[Stored data]
-- Opening Marker --
# NF-kappaB p50/p65 complex (GO:0035525)

Organism: Rattus norvegicus
Source: miEAA, GO Annotations indirect mature

microRNAs (2):
- rno-miR-21-5p
- rno-miR-29a-3p
Organism: Mus musculus
Source: DIANA-TarBase v9

Targets supported by HITS-CLIP (8):
- Adnp (activity-dependent neuroprotective protein)
- Arhgap18 (Rho GTPase activating protein 18)
- Gigyf1 (GRB10 interacting GYF protein 1)
- Gm20716 (predicted gene 20716)
- Nfkb1 (nuclear factor of kappa light polypeptide gene enhancer in B cells 1, p105)
- Nup50 (nucleoporin 50)
- Pde7a (phosphodiesterase 7A)
- Ywhag (tyrosine 3-monooxygenase/tryptophan 5-monooxygenase activation protein, gamma polypeptide)

microRNA: mmu-miR-344d-3-5p
Organism: Homo sapiens
Source: Harmonizome dataset PFOCR Pathway Figure Associations 2023
Set type: pathway

Genes (7):
- GFRA1 (GDNF family receptor alpha 1)
- ATF1 (activating transcription factor 1)
- GDNF (glial cell derived neurotrophic factor)
- RET (ret proto-oncogene)
- GRB2 (growth factor receptor bound protein 2)
- CREB1 (cAMP responsive element binding protein 1)
- CDK2 (cyclin dependent kinase 2)

Gene list: PMC2905627__F7
Schematic diagram demonstrates intracellular signaling events in the Ras/ERK1/2 pathway as well as the upstream and downstream cascades activated by GDNF in the C18-4 cells (Pathway Figure Optical Character Recognition, )
Study: PMC2905627
Link: https://pfocr.wikipathways.org/figures/PMC2905627__F7.html
microRNA set: negative regulation of cell growth involved in contact inhibition (GO:0060243)
Species: Homo sapiens
Database: miEAA, GO Annotations indirect mature

microRNAs (1):
- hsa-miR-335-5p
Compound: PD141958
Species: Homo sapiens
Database: Probes & Drugs

Targets (4):
- CCND1 (cyclin D1): biochemical pActivity 7.8
- CCND3 (cyclin D3): biochemical pActivity 7.4
- CDK4 (cyclin dependent kinase 4): biochemical pActivity 7.8
- CDK6 (cyclin dependent kinase 6): biochemical pActivity 7.4
# Femoral Fractures

Organism: Mus musculus
Source: Rat Genome Database disease ontology annotations
Evidence codes: IEP expression pattern; ISO sequence orthology

Fractures of the femur.

Genes annotated directly (29):
- Acvr2a (activin receptor IIA): ISO PMID:9076583
- Bmp4 (bone morphogenetic protein 4): ISO PMID:10701160 | treatment, ISO PMID:12810166; ISO PMID:15352071
- Bmp7 (bone morphogenetic protein 7): ISO from CTD PMID:16234978; ISO PMID:9626398
- Bmpr2 (bone morphogenetic protein receptor type 2): ISO PMID:9626398
- Clcn7 (chloride channel, voltage-sensitive 7): ISO from ClinVar PMID:25741868
- Col1a1 (collagen, type I, alpha 1): ISO from ClinVar PMID:25741868 | treatment, ISO PMID:12412812
- Col1a2 (collagen, type I, alpha 2): ISO from ClinVar PMID:25741868
- Csf2 (colony stimulating factor 2 (granulocyte-macrophage)): ISO PMID:21442011
- Cxcl1 (C-X-C motif chemokine ligand 1): ISO PMID:21442011
- Cxcl12 (C-X-C motif chemokine ligand 12): treatment, ISO PMID:25181476
- Cxcr4 (C-X-C motif chemokine receptor 4): ISO PMID:25181476
- Dkk1 (dickkopf WNT signaling pathway inhibitor 1): ISO PMID:21773994
- Fgf2 (fibroblast growth factor 2): ISO PMID:11704499
- Fgfr1 (fibroblast growth factor receptor 1): ISO PMID:11704499
- Gdf5 (growth differentiation factor 5): treatment, ISO PMID:25543012
- Il10 (interleukin 10): ISO PMID:21442011
- Il1a (interleukin 1 alpha): ISO PMID:21442011
- Il2 (interleukin 2): ISO PMID:21442011
- Il6 (interleukin 6): ISO PMID:21442011
- Lef1 (lymphoid enhancer binding factor 1): ISO PMID:16459154
- Lep (leptin): ISO PMID:21276361
- Mir222 (microRNA 222): ameliorates, ISO PMID:27545451 | disease progression, ISO PMID:31691506
- Msx1 (msh homeobox 1): ISO PMID:16451220
- Msx2 (msh homeobox 2): ISO PMID:16451220
- Nf1 (neurofibromin 1): IEP PMID:8820972
- Postn (periostin, osteoblast specific factor): ISO PMID:19006175
- S100b (S100 protein, beta polypeptide, neural): ISO PMID:14504167
- Tcirg1 (T cell, immune regulator 1, ATPase, H+ transporting, lysosomal V0 protein A3): ISO from ClinVar PMID:25741868
- Timp3 (tissue inhibitor of metalloproteinase 3): disease progression, ISO PMID:31691506

Further genes annotated to more specific terms (1):
Itgb3

Identifier: DOID:9008763
Synonyms: Femoral Fracture; femur fracture
Parent terms: is a Bone Fractures; is a Leg Injuries
Child terms with annotated genes: Hip Fractures (1)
-- Closing Marker --
Activity:
The only acceptable answer is a number: how many lines in the data above hold the word "GDNF".

Exercise response:
3